Теперь я думаю, что она оказала мне большую услугу. Неприятная задача сообщить молодому парню, что его амбиции направлены не туда, куда следует, и что он вообразил себе нечто, чего нет в действительности. Если бы она не сказала мне этого после первого тура, я бы, очевидно, потерял три-четыре года, пока до меня дошло бы, что мне не дано быть актером. Что это был ложный след.

Несколько дней я ощущал пустоту, мне было грустно. Я был уверен, что она ошиблась, что такой образ мыслей типичен для ее поколения. Потом я понял, что никогда больше не стану пытаться поступить в Театральную студию и никогда больше не выйду на сцену. И мне стало легче, как будто я обрел свободу, сбросил путы.

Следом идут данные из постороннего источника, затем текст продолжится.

One subsystem of AGORA2 Acinetobacter baumannii AB31, a genome-scale metabolic model of Acinetobacter baumannii AB31, version 2.01: 3 reactions and 2 genes.

1. Dimethylallyltranstransferase, EC 2.5.1.1
   Dimethylallyl diphosphate + Isopentenyl diphosphate -> Geranyl diphosphate + Diphosphate  (cytosol)
   Genes: Acinetobacter_baumannii_AB31__.RAST.CDS.2247 and unknown genes

2. Geranyltranstransferase, EC 2.5.1.10
   Geranyl diphosphate + Isopentenyl diphosphate -> Farnesyl diphosphate + Diphosphate  (cytosol)
   Genes: unknown genes and Acinetobacter_baumannii_AB31__.RAST.CDS.2247

3. Farnesyltranstransferase (Trans, Trans, Cis-Geranylgeranyl Diphosphate-Generating), EC 2.5.1.-
   Farnesyl diphosphate + Isopentenyl diphosphate -> Diphosphate + trans,trans,cis-Geranylgeranyl diphosphate  (cytosol)
   Genes: Acinetobacter_baumannii_AB31__.RAST.CDS.671

Subsystem: Cholesterol metabolism
One subsystem of Chlorella Ohadii GEM (fayazsoleymani/c_ohadii_GEM), a genome-scale metabolic model of Chlorella ohadii: 3 reactions and 6 genes.
The model file names no subsystems; reactions are grouped by the subsystem or pathway that their identifiers have in BiGG, VMH, KEGG or MetaCyc.

- ACYL-ACP + ACYL-SN-GLYCEROL-3P => L-PHOSPHATIDATE + Acyl-carrier protein in the endoplasmicReticulum. acyl-[acp]:1-acyl-sn-glycerol-3-phosphate 2-O-acyltransferase;lysophosphatidate acyltransferase;1-acyl-sn-gylcerol-3-phosphate acyl transferase;1-acylglycerol-3-phosphate acyltransferase (EC 2.3.1.51), encoded by KAI7838407.1.
- CTP [endoplasmicReticulum] + L-PHOSPHATIDATE [endoplasmicReticulum] + H+ [endoplasmicReticulum] => pmet_CDPDIGLYSYN-RXN [0]. phosphatidate cytidylyltransferase;CTP:phosphatidate cytidyltransferase;CDP-diacylglycerol synthase (EC 2.7.7.41), encoded by KAI7843445.1 or KAI7835882.1 or KAI7838586.1.
- H+ + NADH-P-OR-NOP + glycerone phosphate => NAD-P-OR-NOP + sn-glycerol 3-phosphate in the mitochondrion. glycerol-3-phosphate dehydrogenase_mitochondrion (EC 1.1.1.94), encoded by KAI7838019.1 or KAI7837256.1.

Subsystem: CDP-diacylglycerol biosynthesis III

Каждое утро я просыпался с чувством ожидания. Вокруг дома плавала густая тьма, и мне казалось, что она проникает в квартиру. Я отдергивал занавеску и лежа изучал тьму, силясь разглядеть в ней контур скрытого рисунка. Тепло от тела Хенни заползало под перину и окутывало меня. Я включал приемник и слушал голос дикторши, читавшей новости, но редко мог потом вспомнить, о чем она говорила.

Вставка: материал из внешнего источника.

Porphyrin metabolism - Anaplasma ovis
KEGG pathway aoh00860
Organism: Anaplasma ovis (Prokaryotes > Bacteria > Alphaproteobacteria > Anaplasma)
Class: Metabolism > Metabolism of cofactors and vitamins

Heme biosynthesis, plants and bacteria, glutamate => heme (module M00121, partly present)
1) L-Glutamate => L-Glutamyl-tRNA(Glu). tRNA(Glu) + L-Glutamate + ATP <=> L-Glutamyl-tRNA(Glu) + Diphosphate + AMP (R05578, EC 6.1.1.17). Catalysed by glutamyl-tRNA synthetase: gltX (AOV_02765), AOV_03965.
2) L-Glutamyl-tRNA(Glu) => (S)-4-Amino-5-oxopentanoate. Reaction R04109. No gene of this genome is placed on this step.
3) (S)-4-Amino-5-oxopentanoate => 5-Aminolevulinate. Reaction R02272. No gene of this genome is placed on this step.
4) 5-Aminolevulinate => Porphobilinogen. 2 5-Aminolevulinate <=> Porphobilinogen + 2 H2O (R00036, EC 4.2.1.24). Catalysed by porphobilinogen synthase: AOV_01375.
5) Porphobilinogen => Hydroxymethylbilane. 4 Porphobilinogen + H2O <=> Hydroxymethylbilane + 4 Ammonia (R00084, EC 2.5.1.61). Catalysed by hydroxymethylbilane synthase: AOV_02515.
6) Hydroxymethylbilane => Uroporphyrinogen III. Hydroxymethylbilane <=> Uroporphyrinogen III + H2O (R03165, EC 4.2.1.75). Catalysed by uroporphyrinogen-III synthase: AOV_02985.
7) Uroporphyrinogen III => Coproporphyrinogen III. Uroporphyrinogen III <=> Coproporphyrinogen III + 4 CO2 (R03197, EC 4.1.1.37). Catalysed by uroporphyrinogen decarboxylase: hemE (AOV_04670).
8) Coproporphyrinogen III => Protoporphyrinogen IX. Coproporphyrinogen III + Oxygen <=> Protoporphyrinogen IX + 2 CO2 + 2 H2O (R03220, EC 1.3.3.3). Catalysed by coproporphyrinogen III oxidase: AOV_02695.
9) Protoporphyrinogen IX => Protoporphyrin. Protoporphyrinogen IX + 3 Acceptor <=> Protoporphyrin + 3 Reduced acceptor (R12605, EC 1.3.99.-). Catalysed by protoporphyrinogen IX oxidase: AOV_04455.
10) Protoporphyrin => Heme. Protoporphyrin + Fe2+ <=> Heme + 2 H+ (R00310, EC 4.98.1.1). Catalysed by protoporphyrin/coproporphyrin ferrochelatase: hemH (AOV_03395).

Further reactions
* Coproporphyrin III => Fe-coproporphyrin III. Fe-coproporphyrin III + 2 H+ <=> Coproporphyrin III + Fe2+ (R11329, EC 4.99.1.9). Catalysed by protoporphyrin/coproporphyrin ferrochelatase: hemH.
* Glycine => 5-Aminolevulinate. Succinyl-CoA + Glycine <=> 5-Aminolevulinate + CoA + CO2 (R00830, EC 2.3.1.37). Catalysed by 5-aminolevulinate synthase: hemA (AOV_05070).
* Uroporphyrinogen I => Coproporphyrinogen I. Uroporphyrinogen I <=> Coproporphyrinogen I + 4 CO2 (R04972, EC 4.1.1.37). Catalysed by uroporphyrinogen decarboxylase: hemE.
* Heme => Heme O. Heme + H2O + trans,trans-Farnesyl diphosphate <=> Heme O + Diphosphate (R07411, EC 2.5.1.141). Catalysed by heme o synthase: AOV_03710.
* Heme O => Heme A. Heme O + H2O + 2 Acceptor <=> Heme A + 2 Reduced acceptor (R07412, EC 1.17.99.9). Catalysed by heme a synthase: AOV_00335.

Дочернее общество Aker RGI ASA подписало договор о продаже права на рыболовный промысел, принадлежавшего концерну Aker RGI совместно с американцами. RGI, Inc., самостоятельная дочерняя компания Aker RGI, продала восемь судов вместе с лицензией на вылов рыбы. Компания Norway Seafoods продала производственное объединение American Seafoods Company, которое управляет судами RGI, Inc., и компанию Frionor USA, занимающуюся дальнейшей переработкой рыбы.

Было начало октября.

Три дня в неделю я работал барменом в кафе-баре возле здания Тинга. По утрам там толпилось множество людей, желавших выпить кофе – капуччино, кофе с молоком, кофе мокко… К половине одиннадцатого хорошо если у стойки оставался хоть один человек, тогда мы включали радио, устраивали перерыв и пили чай. (Подавая кофе три часа подряд, я и подумать не мог о том, чтобы выпить хотя бы чашку.) Часто из приемника доносились те же слова, которые я уже слышал дома, обычно слово в слово. Тогда я пытался уловить новые нюансы в голосе дикторши. Слушал, как она то проглотит слово, то вдруг повысит голос к концу фразы. Содержание новостей меня уже не интересовало, я воспринимал слова как мелодии или мантры. Новости, передаваемые по радио, преследовали меня весь день, и вечером, когда я смотрел по телевизору последние известия, я искал в них уже знакомые по дневным новостям формулировки и так увлекался звучанием слов, что часто не мог уловить их смысл. Утром голос дикторши, читавшей новости, действовал на меня успокаивающе, и потом весь день я искал того же успокаивающего действия.